▸ **EXERCISE**
What are the lines of the listing below, word for word, from the first down to the one that contains "305 reactions."?

[SUPPLIED MATERIAL — start]

GCF_001423465 (apachecolab/GEM-Generation-Pipeline): Exchange and demand reactions
Organism: an organism or community that the file does not name
305 reactions.

Boundary reactions, extracellular space, both ways: (R)-Propane-1,2-diol; 2,5-diketo-D-gluconate; 2-Aminoethylphosphonate; 2-Dehydro-3-deoxy-D-gluconate; N 2 methyl 3 5 dinitrophenyl 4 methyl 3 5 dinitroaniline; 2-Phosphoglycolate; 3,4-Dihydroxybenzoate; N N bis 3 5 dinitrotolyl amine; 3 Hydroxy 4 acetylthiobutanoic acid; 3-Methylbutanoic acid; 3-Oxoadipate; 4-Aminobutanoate; 4-Hydroxy-benzyl alcohol; 4-Hydroxybenzaldehyde; 4-Hydroxybenzoate; 4-Hydroxyphenylacetate; 5-Aminopentanoate; 5-Methylthio-5-deoxy-D-ribulose 1-phosphate; 6 acetylthiohexanoic acid; 6-Hydroxynicotinate; L-alanine-L-glutamate; L-Cysteate; 3 Hydroxyphenylbutanoic acid; 3 Hydroxy 7 phenylheptanoic acid; 3 Hydroxy 8 phenyloctanoic acid; Acetate; Acetoacetate; Acetaldehyde; N-Acetyl-D-glucosamine; N-Acetyl-D-mannosamine; Cis-Aconitate; R Acetoin; Acetamide; Adenine; Adenosine; 2-Oxoglutarate; Beta-Alanine; Ala L asp L; Ala L glu L; L-Alanine; D-Alanyl-D-alanine; L alaninylhistidine; L alaninylleucine; L alaninylthreonine; L alaninyltryptophan; Allantoin; N-Acetyl-D-glucosamine(anhydrous)N-Acetylmuramic acid; Ampicillin; Arbutin 6-phosphate; Arbutin; L-Arginine; L-Ascorbate; L-Asparagine; Arsenite; Arsenate; L-Aspartate; Beta alanylL alanine; Beta alanyl beta alanine; Beta alanylL glycine; Beta alanylL leucine; Beta Alaninamide; (R)-3-Hydroxybutanoate; Butyrate (n-C4:0); Butanesulfonate; Butanesulfonate; Benzoate; Calcium; L-Carnosine; Cadmium; Cellobiose; Cys Gly; Choline; Choline sulfate; Chorismate; Chsterol c; Trans-Cinnamate; Citrate; Chloride; Chloramphenicol; Carboxymycobactin T (R=8 carbon, final carbon is carboxyl group); CO2; Carbon monoxide; Co2+; L-Carnitine; Creatinine; Cytosine; Copper; Hydrogen cyanide; Cyanate; L-Cysteine; Cytidine; 2,3-dihydroxybenzoate; Deoxyadenosine; Decanoate (n-C10:0); Deoxycytidine; Dodecanoate (n-C12:0); Deoxyguanosine; Deoxyinosine; N,N-Dimethylglycine; Dimethyl sulfone; Deoxyuridine; 1-deoxy-D-xylulose; Enterochelin; Ethanolamine; Ethanesulfonate; Ethanesulfonate; Ethanol; Formaldehyde; Iron(III) chelated carboxymycobactin T (R=8 carbon, final carbon is carboxyl group); Fe2+; Iron (Fe3+); Fe(III)dicitrate; 2-3-dihydroxybenzoylserine trimer-Fe-III; Ferrypyoverdine P putida KT2440 specific; Fe-enterobactin; Generic ferrioxamine-Fe-III; Ferroxamine minus Fe(3); Formate; N-Formimidoyl-L-glutamate; D-Fructose; L-fuculose; Fumarate; Sn-Glycero-3-phosphocholine; Glycerophosphoglycerol; Sn-Glycero-3-phospho-1-inositol; Glycerophosphoserine; Beta D-Galactose; D-Galactose; D-Galactarate; D-Galactonate; Galactitol; D-Galacturonate; D-Glucosamine; D-Glucose; D-Gluconate; D-Glucarate; D-Glucuronate; L-Glutamine; L-Glutamate; Glutarate; Gly asn L; Gly asp L; Glycine; Gly glu L; Gly pro L C7H12N2O3; Glycine betaine; Glycerol 2-phosphate; Glycerol 3-phosphate; (R)-Glycerate; Glycerol.
Boundary reactions, extracellular space, both ways: Glycolate; L glycinylglutamine; L glycinylglutamate; Glycylglycine; L Glycinylmethionine; Glycylphenylalanine; L glycinylserine; Reduced glutathione; Guanine; Hydrogen; Hydrogen peroxide; H2O; Hydrogen sulfide; H+; Bicarbonate; Hexadecanoate (n-C16:0); Hexadecenoate (n-C16:1); Mercury charged 2; 3-[(3aS,4S,5R,7aS)-5-hydroxy-7a-methyl-1-oxo-octahydro-1H-indene-4-carboxylate; L-Histidine; L histidinylglycine; L histidinylhistidine; Heptanoate; Hexanoate (n-C6:0); Hypoxanthine; Isocitrate; L-Isoleucine; Indole 3 acetate; Indole; Myo-Inositol; Inosine; Isethionic acid; Iron bound extracellular staphyloferrin B; Isethionate; Potassium; D-Lactate; L-Lactate; Lactose; L-Leucine; Leucylleucine; Linoleic acid (all cis C18:2) n-6; D-Lysine; L-Lysine; M-Xylene; D-Malate; L-Malate; Maltose; Maltoheptaose; Maltohexaose; Maltotriose; D-Mannose; Methanol; Met L ala L C8H16N2O3S; D-Methionine; L-Methionine; L methionine R oxide; L Methionine S oxide; Magnesium; Manganese; D-Mannitol 1-phosphate; D-Mannitol; Molybdate; Methanesulfonate; Sodium; Nicotinate; Ammonium; Nickel; NMN; Nitrite; Nitrate; Nitric oxide; Nonanoate; Novobiocin; O2; Oxaloacetate; Octadecanoate (n-C18:0); Octadecenoate (n-C18:1); Octanoate (n-C8:0); D-Ornithine; Ornithine; Oxalate; P-methyltoluene; Phenylacetaldehyde; Phenethylamine; Pentanesulfonate; L-Phenylalanine; 10 Phenyldecanoic acid; 7 Phenylheptanoic acid; 6 Phenylhexanoic acid; Protoheme; 9 Phenylnonanoic acid; 8 Phenyloctanoic acid; 5 phenylvaleric acid; Phosphate; Propionate (n-C3:0); Propanoyl phosphate; Diphosphate; L-Proline; L-Prolinylglycine; D-O-Phosphoserine; Pentanoate; Putrescine; Petroselaidic acid; Pyridoxine; Pyoverdine P putida specific; Pyruvate; Quinate; D-Ribose; L-Rhamnose; N Ribosylnicotinamide; Salmochelin-S2; Salmochelin-S2-Fe-III; Salmochelin-S4-Fe-III; Salmochelin-SX; D-Sorbitol; Selenate; L-Serine; Siroheme; Shikimate; Selenite; Sulfite; Sulfate; Spermidine; Staphyloferrin B; Sucrose; Sulfoacetate; Sulfoacetate; Taurine; Thiocyanate; Thiamin; L-Threonine; Thymine; Thymidine; 2 4 6 Trinitrotoluene; Toluene; Trehalose; L-Tryptophan; Thiosulfate; Tetradecanoate (n-C14:0); Tetradecenoate (n-C14:1); Tetracycline; L-Tyrosine; Uracil; Uridine; Vaccenic acid; D Valine; L-Valine; Vanillate; Xanthosine; D-Xylose.
Boundary reactions, extracellular space, both ways: Zinc.
Boundary reactions, cytosol, leaves the system: 2-Octaprenyl-6-hydroxyphenol; 5'-deoxyribose; Heme O C49H56FeN4O5; Siroheme.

[SUPPLIED MATERIAL — finish]

▸ **SOLUTION FOR THIS TASK**
GCF_001423465 (apachecolab/GEM-Generation-Pipeline): Exchange and demand reactions
Organism: an organism or community that the file does not name
305 reactions.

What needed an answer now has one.